257485 Community-based participatory research – “It's not always perfect, but it works”

Tuesday, October 30, 2012

Cynthia Miller , Division of Public Health Sciences/Department of Social Sciences and Health Policy, Wake Forest School of Medicine, Winston-Salem, NC
Stacy Duck, BA , 401A North Ivey Ave, Chatham Social Health Council, Siler City, NC
Michael Reece, PhD , Dept of Applied Health Science, Indiana University-Bloomington, Bloomington, IN
Mario Downs , Department of Social Sciences and Health Policy, Division of Public Health Sciences, Wake Forest University School of Medicine, Wake Forest University School of Medicine, Winston-Salem, NC
Jorge Alonzo, JD , Department of Social Sciences and Health Policy, Wake Forest School of Medicine, Winston-Salem, NC
Robert Aronson, DrPH , Department of Public Health Education, University of North Carolina at Greensboro, Greensboro, NC
Jason Stowers , Triad Health Project, Greensboro, NC
Jason D. Daniel, PhD , Social Sciences and Health Policy, Wake Forest University School of Medicine, Winston-Salem, NC
Addison Ore , Triad Health Project, Greensboro, NC
Beth A. Reboussin, PhD , Department of Biostatistical Sciences, Wake Forest School of Medicine, Winston-Salem, NC
Eun-Young Song, PhD , Department of Social Sciences and Health Policy, Wake Forest University School of Medicine, Winston-Salem, NC
Scott Rhodes, PhD, MPH, CHES , Department of Social Sciences and Health Policy, Wake Forest School of Medicine, Winston-Salem, NC
Background: Our community-based participatory research (CBPR) partnership, comprised of community members, organizational representatives, business leaders, and academic researchers, has >10 years of successful, extramurally funded research. Members of our CBPR partnership sought to identify predisposing, reinforcing, and enabling factors influencing our approach to CBPR. We also sought to identify challenges to partnerships and CBPR.

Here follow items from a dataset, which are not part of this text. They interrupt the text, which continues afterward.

- TCTN2: (tissue enhanced, 37.2 nTPM)
- ARL9: (group enriched, 11.0 nTPM)
- CATIP: (tissue enhanced, 15.4 nTPM)
- PLA1A: (tissue enhanced, 85.7 nTPM)
- STRIP2: (tissue enhanced, 43.8 nTPM)
- RGS3: (tissue enhanced, 142.2 nTPM)
- DAND5: (tissue enhanced, 4.7 nTPM)
- CCDC81: (tissue enhanced, 15.8 nTPM)
- SVOPL: (tissue enhanced, 8.6 nTPM)
- CIBAR2: (tissue enhanced, 33.4 nTPM)
- ADTRP: (tissue enhanced, 97.8 nTPM)
- GLT1D1: (tissue enhanced, 20.0 nTPM)
- CFAP251: (tissue enhanced, 19.0 nTPM)
- F5: (group enriched, 77.1 nTPM)
- CPVL: (tissue enhanced, 192.1 nTPM)
- DRC7: (group enriched, 11.7 nTPM)
- SLC20A2 (solute carrier family 20 member 2): (tissue enhanced, 146.2 nTPM)
- CFAP74: (tissue enhanced, 3.6 nTPM)
- SLC39A12 (solute carrier family 39 member 12): (tissue enriched, 647.0 nTPM)
- PCP4: (tissue enhanced, 1406.9 nTPM)
- STK33: (tissue enhanced, 38.3 nTPM)
- TPGS2: (tissue enhanced, 275.5 nTPM)
- NRN1L: (tissue enhanced, 25.0 nTPM)
- WDR91: (tissue enhanced, 17.5 nTPM)
- CALML4: (tissue enhanced, 27.3 nTPM)
- ANKUB1: (tissue enhanced, 3.1 nTPM)
- TRPV4: (tissue enhanced, 69.8 nTPM)
- DNAH7: (tissue enhanced, 19.8 nTPM)
- UBXN10: (tissue enhanced, 22.4 nTPM)
- PSENEN: (tissue enhanced, 320.3 nTPM)
- METTL27: (tissue enhanced, 19.1 nTPM)
- RHBDD2 (rhomboid domain containing 2): (tissue enhanced, 356.5 nTPM)
- ZBBX: (group enriched, 12.9 nTPM)
- CFAP52: (tissue enhanced, 37.4 nTPM)
- NR2E1: (group enriched, 7.8 nTPM)
- CCDC181: (tissue enhanced, 30.6 nTPM)
- KCNE1: (group enriched, 14.9 nTPM)
- BCAT2 (branched chain amino acid transaminase 2): (tissue enhanced, 200.2 nTPM)
- EPCIP: (tissue enhanced, 22.0 nTPM)
- CRHR2: (tissue enriched, 20.9 nTPM)
- AC007325.4: (group enriched, 75.0 nTPM)
- COL9A1: (tissue enhanced, 23.9 nTPM)
- SLCO1C1: (group enriched, 16.3 nTPM)
- OSCP1: (tissue enhanced, 79.1 nTPM)
- DRC3: (tissue enhanced, 25.1 nTPM)
- DPCD: (tissue enhanced, 141.8 nTPM)
- NECAB1: (tissue enhanced, 15.9 nTPM)
- GMNC: (tissue enhanced, 2.8 nTPM)
- CLDN5 (claudin 5): (tissue enhanced, 406.9 nTPM)
- AC004556.3: (tissue enhanced, 33.5 nTPM)
- P4HTM: (tissue enhanced, 161.1 nTPM)
- ACAD11: (group enriched, 44.8 nTPM)
- SLC7A4: (tissue enhanced, 13.2 nTPM)
- GABRA3: (group enriched, 32.1 nTPM)
- SAXO4: (tissue enhanced, 50.5 nTPM)
- DRC10: (group enriched, 20.8 nTPM)
- KCNA5 (potassium voltage-gated channel subfamily A member 5): (group enriched, 57.3 nTPM)
- SPAG8: (group enriched, 10.7 nTPM)
- SLC22A17: (group enriched, 234.8 nTPM)
- RSPH1: (tissue enhanced, 108.8 nTPM)
- CFAP90: (group enriched, 70.4 nTPM)
- ITPKB: (tissue enhanced, 90.2 nTPM)
- ALX4: (tissue enhanced, 1.5 nTPM)
- HMGB1P1: (tissue enhanced, 1.1 nTPM)
- CFAP97D2: (tissue enhanced, 7.1 nTPM)
- CETN2: (tissue enhanced, 233.9 nTPM)
- SFRP1: (tissue enhanced, 649.5 nTPM)
- FAM187A: (tissue enhanced, 4.5 nTPM)
- PRSS12: (tissue enhanced, 24.2 nTPM)
- LGI1: (group enriched, 68.6 nTPM)
- WDR38: (group enriched, 42.5 nTPM)
- C19orf18: (tissue enhanced, 15.2 nTPM)
- SLC11A1: (tissue enhanced, 34.3 nTPM)
- NT5DC1: (tissue enhanced, 130.5 nTPM)
- DMRT3: (tissue enhanced, 9.3 nTPM)
- TPH1: (group enriched, 6.4 nTPM)
- LRRN2 (leucine rich repeat neuronal 2): (tissue enhanced, 20.2 nTPM)
- DNAI4: (tissue enhanced, 19.4 nTPM)
- STIM2: (tissue enhanced, 59.3 nTPM)
- CFAP210: (group enriched, 44.5 nTPM)
- CNNM2 (cyclin and CBS domain divalent metal cation transport mediator 2): (tissue enhanced, 22.2 nTPM)
- TREM2: (tissue enhanced, 55.1 nTPM)
- METRN: (tissue enhanced, 174.4 nTPM)
- DRC11: (tissue enhanced, 47.4 nTPM)
- ASMT: (tissue enriched, 7.2 nTPM)
- DYNLT5: (tissue enhanced, 12.6 nTPM)
- GALNT17: (tissue enhanced, 59.6 nTPM)
- CFAP57: (group enriched, 13.2 nTPM)
- CFAP91: (tissue enhanced, 15.4 nTPM)
- GET1: (tissue enhanced, 135.4 nTPM)
- SPAG6: (group enriched, 94.1 nTPM)
- C7orf57: (tissue enhanced, 7.4 nTPM)
- LRGUK: (tissue enhanced, 3.1 nTPM)
- BEST4: (group enriched, 13.8 nTPM)
- ECRG4: (tissue enhanced, 412.4 nTPM)
- CA14: (tissue enhanced, 112.9 nTPM)
- CUX2 (cut like homeobox 2): (tissue enhanced, 10.3 nTPM)
- H1-3: (tissue enhanced, 7.1 nTPM)
- RAB17 (RAB17, member RAS oncogene family): (tissue enhanced, 72.0 nTPM)
- CCDC30: (tissue enhanced, 9.6 nTPM)
- EFCAB12: (tissue enhanced, 10.2 nTPM)
- GSTM3: (tissue enhanced, 93.2 nTPM)
- KCNK1: (tissue enhanced, 70.0 nTPM)
- TOGARAM2: (tissue enhanced, 7.3 nTPM)
- KCNF1: (group enriched, 23.5 nTPM)
- ZNF474: (group enriched, 7.6 nTPM)
- TYRP1 (tyrosinase related protein 1): (group enriched, 67.5 nTPM)
- ENSG00000286022: (tissue enhanced, 1.6 nTPM)
- DNAI1: (group enriched, 65.4 nTPM)
- PPP1R1B: (group enriched, 1463.9 nTPM)
- C11orf97: (group enriched, 10.8 nTPM)
- FHIT: (tissue enriched, 607.4 nTPM)
- CFAP45: (group enriched, 35.2 nTPM)
- FYB2: (tissue enhanced, 10.6 nTPM)
- CFAP53: (group enriched, 19.4 nTPM)
- CTSF: (tissue enhanced, 123.5 nTPM)
- PBXIP1: (tissue enhanced, 672.0 nTPM)
- PET100: (tissue enhanced, 224.0 nTPM)
- DRC12: (tissue enhanced, 23.3 nTPM)
- FGF16: (tissue enriched, 4.2 nTPM)
- TGFBI: (tissue enhanced, 469.7 nTPM)
- TTR: (tissue enriched, 672504.5 nTPM)
- SLC4A5: (group enriched, 41.5 nTPM)
- FLVCR2: (tissue enhanced, 28.5 nTPM)
- BMP7: (tissue enhanced, 34.2 nTPM)
- TEX26: (group enriched, 11.2 nTPM)
- CRPPA: (tissue enhanced, 8.6 nTPM)
- CHST11: (tissue enhanced, 32.8 nTPM)
- AHCYL2: (tissue enhanced, 258.9 nTPM)
- RAB3IP: (tissue enhanced, 109.6 nTPM)
- ATP13A5: (group enriched, 33.4 nTPM)
- DYNC2H1: (tissue enhanced, 18.0 nTPM)
- CFAP54: (tissue enhanced, 6.5 nTPM)
- FAM107A: (group enriched, 331.5 nTPM)
- ENO4: (tissue enhanced, 5.2 nTPM)
- FOCAD: (tissue enhanced, 34.9 nTPM)
- ARMC3 (armadillo repeat containing 3): (group enriched, 48.7 nTPM)
- CPXM2: (tissue enhanced, 177.2 nTPM)
- CAPSL: (group enriched, 86.0 nTPM)
- DGKI (diacylglycerol kinase iota): (tissue enhanced, 11.5 nTPM)
- SPEF1: (group enriched, 23.5 nTPM)
- APOD: (tissue enhanced, 4195.6 nTPM)
- CCDC175: (tissue enhanced, 2.6 nTPM)
- DYNLRB2: (group enriched, 54.7 nTPM)
- FOLR1: (tissue enriched, 2860.9 nTPM)
- FANK1: (tissue enhanced, 64.6 nTPM)
- FAT1: (tissue enhanced, 81.8 nTPM)
- DAW1: (group enriched, 55.4 nTPM)
- PRNP: (tissue enhanced, 480.4 nTPM)
- MSMP: (tissue enhanced, 3.1 nTPM)
- SERPINF1: (tissue enriched, 4585.5 nTPM)
- CDHR3: (group enriched, 34.2 nTPM)
- CCL26 (C-C motif chemokine ligand 26): (group enriched, 45.8 nTPM)
- PLA2G5: (tissue enhanced, 55.7 nTPM)
- MNS1: (tissue enhanced, 21.4 nTPM)
- BMP4: (tissue enhanced, 74.6 nTPM)
- CLDN19: (tissue enhanced, 12.2 nTPM)
- TRMT9B: (group enriched, 82.2 nTPM)
- CFAP161 (cilia and flagella associated protein 161): (group enriched, 20.3 nTPM)
- CCDC40: (tissue enhanced, 13.7 nTPM)
- CDKN2A: (tissue enhanced, 42.5 nTPM)
- AQP1: (tissue enhanced, 764.5 nTPM)
- DNAAF11: (tissue enhanced, 46.5 nTPM)
- ATP2B2: (tissue enhanced, 61.0 nTPM)
- CNMD (chondromodulin): (group enriched, 11.9 nTPM)
- LETM2: (tissue enhanced, 13.7 nTPM)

Methods: Data were collected by a well-trusted external researcher, who had postdoctoral CBPR training and experience, using a semi-structured in-depth interview guide. Interviews were conducted with partnership members individually and in small groups over multiple time points. The partnership also engaged in a facilitated visioning process. Findings from these two activities were reviewed and interpreted by partnership members through an adapted nominal group process.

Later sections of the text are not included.